Exercise description: Every line below that has "Dihydroxy" in it should be copied.

Stored dataset items:
..........

Pantothenate and CoA biosynthesis in an organism or community that the file does not name
Subsystem of AAA027J17 (celawson87/reverseEcology), a genome-scale metabolic model of an organism or community that the file does not name. It holds 6 reactions and 5 genes.
The model file names no subsystems; reactions are grouped by the subsystem or pathway that their identifiers have in BiGG, VMH, KEGG or MetaCyc.

1. ATP:pantothenate 4'-phosphotransferase, EC 2.7.1.33
   PAN <-> 4-phosphopantothenate  (cytosol)
   Genes: AAA027J17_CDS_1812

2. 2,3-Dihydroxy-3-methylbutanoate:NADP+ oxidoreductase (isomerizing), EC 1.1.1.86
   ALCTT <-> 2,3-Dihydroxy-isovalerate  (cytosol)
   Genes: AAA027J17_CDS_1623

3. 2,3-Dihydroxy-3-methylbutanoate hydro-lyase, EC 4.2.1.9
   2,3-Dihydroxy-isovalerate -> 3-Methyl-2-oxobutanoate  (cytosol)
   Genes: AAA027J17_CDS_1626

4. 5,10-Methylenetetrahydrofolate:3-methyl-2-oxobutanoate, EC 2.1.2.11
   3-Methyl-2-oxobutanoate <-> 2-Dehydropantoate  (cytosol)
   Genes: AAA027J17_CDS_1126

5. Pantoate NADP 2 oxidoreductase, EC 1.1.1.169
   Pantoate <-> 2-Dehydropantoate  (cytosol)
   Genes: AAA027J17_CDS_1623

6. ATP:pantetheine-4'-phosphate adenylyltransferase, EC 2.7.7.3
   ATP + Phosphopantetheine <-> Dephospho-CoA  (cytosol)
   Genes: AAA027J17_CDS_1899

..........

Result for this task:
2. 2,3-Dihydroxy-3-methylbutanoate:NADP+ oxidoreductase (isomerizing), EC 1.1.1.86
   ALCTT <-> 2,3-Dihydroxy-isovalerate  (cytosol)
3. 2,3-Dihydroxy-3-methylbutanoate hydro-lyase, EC 4.2.1.9
   2,3-Dihydroxy-isovalerate -> 3-Methyl-2-oxobutanoate  (cytosol)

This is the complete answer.